Cabrera also shared his feelings on the outcome of the drive.

“I said this to SGA, and I repeat it here, it is at the darkest times that you can see the brightest colors,” Cabrera said. “Seton Hall University showed a lot of empathy for our community and rose the event to a success no one expected.”

Cabrera also said that the drive collected 477 items valued at around $800 and praised students and organizations such as freshman diplomacy major Sara Vasquez who collected roughly $200 worth of goods in her church, and the Multicultural Advisory Committee which donated another $200 in supplies

He shared that MLKSA, Adelante, SGA and the Latino Institute’s members donated and helped to buy and deliver supplies, “Especially Stephanie Macias-Arlington, the executive director of the Latino Institute, who helped plan the event, market it, buy the first round and donated a lot of money,” Cabrera said.

Chelsea Dantas, a senior biology major and the SGA Public Relations chair and president of Adelante, commented on the drive.

“I think this drive is one of the most impactful things Seton Hall has done since I have been here,” Dantas said. “I say this because Venezuela is in a very horrible situation as a country, I mean it has been for years, but now it has gotten progressively worse. No provisions, no resources, no funds. No one has been able to reach Venezuela and if this food drive successfully gets into the country we will be changing the lives of many.”

Dantas went on to say that the University should absolutely continue with initiatives like this one. “Last year a bunch of Latino organizations and other student organizations held a drive for Puerto Rico after hurricane Maria,” Dantas said. “I think these initiatives support the catholic mission unconditionally and should continue.”
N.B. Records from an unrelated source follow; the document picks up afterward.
Organism: Homo sapiens
Source: Harmonizome dataset CM4AI KOLF21J CRISPRi Gene Perturbation Atlas
Set type: gene perturbation
Association: gene-gene perturbation associations by differential expression of gene A following perturbation of gene B
Measurement: gene expression by RNA-seq

Increased expression (189):
NPM1, PAX2, PLCH1, PLCH2, XCL2, TNFSF13, GYPB, PBOV1, SHCBP1L, SPICE1, CASP9, GPR52, OR52H1, CD19, TEX13B, FGL1, DNASE1L2, FOXA2, ADGRG4, REN, PTGFR, C3orf22, CYP7A1, SPACA7, NMUR2,
SLC10A5, CCDC83, CYP17A1, FAM81B, TPH1, CRYAA, C21orf140, MS4A15, EDDM3A, OR52B6, ANKK1, NUDCD2, NPIPA3, NAA11, KRT72, DSPP, PRRT1B, CCN5, PLAAT4, ALPG, VSIR, PHF24, ARX, GBP6, TAF9B,
PLAAT2, ACOD1, GNG5B, H2BC12L, SMIM31, CLEC20A, UBE2L5, SEPTIN12, CFAP107, DYNLT4, CEACAM5, ASB9, BDKRB1, TRIM63, PTPRC, SECTM1, IL12RB1, FPR1, AGTR1, KLRC3, LRRD1, AMBN, EEF2K, LTK, FGFBP1,
TACR2, CELA2A, GJD4, SPDYE16, TLR4, NPIPB9, CARD18, ART1, OR52K1, PCDHGA4, DRD1, CYP4F22, TMEM65, PTF1A, ADAMDEC1, EFCAB3, GPR149, NXNL1, ACCSL, OXGR1, BRDT, GNA15, SLC25A52, APBA1, SMIM22,
KCNN4, HELT, OR52N4, ZNF831, C22orf31, WNT2, WNT10B, IL27, IL26, HMGB4, OR5B2, PRSS38, VAV1, KCNV1, TBX1, MAD2L2, KLK12, KLK15, RGCC, IL12A, FIGLA, NR2E1, R3HCC1L, CHRM4, MMRN1,
NEUROD4, CGA, SPNS3, SYTL4, ICAM5, OR51Q1, NLRP11, TMPRSS15, SULT1C3, ANGPTL3, NLRP3, AREG, AOC1, ALOX5AP, C9orf50, DCAF8L2, ASCL5, DNAJB6, CMPK2, OR4M2, SERPINC1, DEFB123, CYB561A3, CSDC2, SH2D4B,
GFRA3, DIO1, UBXN10, TDRP, SLC25A12, CDK17, HPS3, SFR1, GTPBP1, TSSK6, INTS7, ZNF691, FBXO3, RPL12, COA6, RPS24, VMO1, IFIT1B, PLPP5, KLHL11, TTC24, PDCD7, ENY2, KRT15, LRRC66,
CYP2U1, PI4KB, LMO7, LZTFL1, RPL4, TENT4B, ZNF680, FAM110D, STAC, TMEM268, MRPS18C, MATN4, YEATS2, EIF4EBP3

Decreased expression (88):
- H3C14 (H3 clustered histone 14)
- FAM167B (family with sequence similarity 167 member B)
- LILRB3 (leukocyte immunoglobulin like receptor B3)
- SLC30A8 (solute carrier family 30 member 8)
- GCKR (glucokinase regulator)
- HAS3 (hyaluronan synthase 3)
- RDH5 (retinol dehydrogenase 5)
- LCN12 (lipocalin 12)
- OCSTAMP (osteoclast stimulatory transmembrane protein)
- LGALS1 (galectin 1)
- RBP2 (retinol binding protein 2)
- GLB1L (galactosidase beta 1 like)
- SPDYE2B (speedy/RINGO cell cycle regulator family member E2B)
- POLA2 (DNA polymerase alpha 2, accessory subunit)
- GPR75 (G protein-coupled receptor 75)
- P2RY2 (purinergic receptor P2Y2)
- GARIN6 (golgi associated RAB2 interactor family member 6)
- TENT5C (terminal nucleotidyltransferase 5C)
- IRAG2 (inositol 1,4,5-triphosphate receptor associated 2)
- EIF2S3B (eukaryotic translation initiation factor 2 subunit gamma B)
- SCAMP4 (secretory carrier membrane protein 4)
- OR52E5 (olfactory receptor family 52 subfamily E member 5)
- RFXANK (regulatory factor X associated ankyrin containing protein)
- RNF113B (ring finger protein 113B)
- OVOL3 (ovo like zinc finger 3)
- DNASE2B (deoxyribonuclease 2 beta)
- ERVFRD-1 (endogenous retrovirus group FRD member 1, envelope)
- ZNF280C (zinc finger protein 280C)
- ZNF534 (zinc finger protein 534)
- KCNC2 (potassium voltage-gated channel subfamily C member 2)
- SPTBN5 (spectrin beta, non-erythrocytic 5)
- CFAP47 (cilia and flagella associated protein 47)
- CRYBB3 (crystallin beta B3)
- IRGM (immunity related GTPase M)
- NIM1K (NIM1 serine/threonine protein kinase)
- SMYD1 (SET and MYND domain containing 1)
- INHA (inhibin subunit alpha)
- ALOXE3 (arachidonate epidermal lipoxygenase 3)
- FOXH1 (forkhead box H1)
- MORN5 (MORN repeat containing 5)
- SKP2 (S-phase kinase associated protein 2)
- IER5L (immediate early response 5 like)
- ZBTB7C (zinc finger and BTB domain containing 7C)
- H4C12 (H4 clustered histone 12)
- CCDC178 (coiled-coil domain containing 178)
- CRHR2 (corticotropin releasing hormone receptor 2)
- COL4A2 (collagen type IV alpha 2 chain)
- MTMR12 (myotubularin related protein 12)
- SLC33A1 (solute carrier family 33 member 1)
- N4BP2L1 (NEDD4 binding protein 2 like 1)
- BMX (BMX non-receptor tyrosine kinase)
- MZB1 (marginal zone B and B1 cell specific protein)
- CD86 (CD86 molecule)
- CFP (complement factor properdin)
- NOTCH2 (notch receptor 2)
- ACY1 (aminoacylase 1)
- BST2 (bone marrow stromal cell antigen 2)
- C10orf105 (chromosome 10 open reading frame 105)
- DAGLB (diacylglycerol lipase beta)
- RAPH1 (Ras association (RalGDS/AF-6) and pleckstrin homology domains 1)
- SVIL (supervillin)
- MAPRE3 (microtubule associated protein RP/EB family member 3)
- ANXA5 (annexin A5)
- OSGEP (O-sialoglycoprotein endopeptidase)
- MYZAP (myocardial zonula adherens protein)
- ZNF277 (zinc finger protein 277)
- BAAT (bile acid-CoA:amino acid N-acyltransferase)
- TMEM33 (transmembrane protein 33)
- ADIPOR2 (adiponectin receptor 2)
- TAF3 (TATA-box binding protein associated factor 3)
- FSCN3 (fascin actin-bundling protein 3)
- POLR1D (RNA polymerase I and III subunit D)
- CDK7 (cyclin dependent kinase 7)
- CAPN11 (calpain 11)
- PLA2G2C (phospholipase A2 group IIC)
- SLC39A4 (solute carrier family 39 member 4)
- GUCY1A2 (guanylate cyclase 1 soluble subunit alpha 2)
- SPR (sepiapterin reductase)
- BEND6 (BEN domain containing 6)
- UBE2R2 (ubiquitin conjugating enzyme E2 R2)
- ADPRH (ADP-ribosylarginine hydrolase)
- STX18 (syntaxin 18)
- TRPV1 (transient receptor potential cation channel subfamily V member 1)
- CINP (cyclin dependent kinase 2 interacting protein)
- MREG (melanoregulin)
- ZNF280B (zinc finger protein 280B)
- UPK3BL1 (uroplakin 3B like 1)
- SMIM41 (small integral membrane protein 41)

Set: FGFRL1
fibroblast growth factor receptor-like 1. The protein encoded by this gene is a member of the fibroblast growth factor receptor (FGFR) family, where amino acid sequence is highly conserved between members and throughout evolution. FGFR family members differ from one another in their ligand affinities and tissue distribution. A full-length representative protein would consist of an extracellular region, composed of three immunoglobulin-like domains, a single hydrophobic membrane-spanning segment and a cytoplasmic tyrosine kinase domain. The extracellular portion of the protein interacts with fibroblast growth factors, setting in motion a cascade of downstream signals, ultimately influencing mitogenesis and differentiation. A marked difference between this gene product and the other family members is its lack of a cytoplasmic tyrosine kinase domain. The result is a transmembrane receptor that could interact with other family members and potentially inhibit signaling. Multiple alternatively spliced transcript variants encoding the same isoform have been found for this gene. [provided by RefSeq, Jul 2008] (NCBI Entrez Gene Database, 53834)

“I have nothing but gratefulness for Seton Hall’s Community right now,” Cabrera said.

Robin Cunningham, the Dean of Freshman Studies and Special Academic Programs, commented on Cabrera’s efforts.

“I think what he did was amazing especially in such little time,” Cunningham said. “I was skeptical of what kind of response Santiago would get with such a quick turnaround. It is a testament to his passion and the generosity of the campus community that he was able to raise so much awareness and receive so many donations.”

Cunningham also shared the following as an encouraging message to students who hope to undertake similar initiatives.

“I would say to follow in Santiago’s footsteps and don’t just talk about doing things – actually do them,” Cunningham said. “Sometimes we spend so much time thinking about things we get stuck in our own thoughts. What matters is being action oriented and actually doing things to get results!”

“I am optimistic, despite Maduro’s regime efforts, we have for the first time ever a solid opportunity, supported by our constitution and the international community to recover Democracy,” Cabrera said regarding the situation in Venezuela. “It is no[t] easy, but we have a chance bigger than ever before.”

Cabrera recalled how the situation affected him directly.

“It all started with a random power cut every once in a while, then water cuts,” he said. “Then, I could not leave my house after 8 p.m. After the stories of those starving came closer and closer to me.”

He went on to say that the names of people who appeared in the news as dead, imprisoned or exiled became ones he could recognize.

“They were the names of friends, coworkers, family, or people I just met once,” Cabrera said. “I have been shot at with rubber bullets, repressed with tear gas and occasionally with real guns when we protested. Even my cousin, who is basically a brother to me, got shot in the head. Now, I live outside of my country, self-exiled. They took a lot of things away from me, but my drive for peace has only augmented.”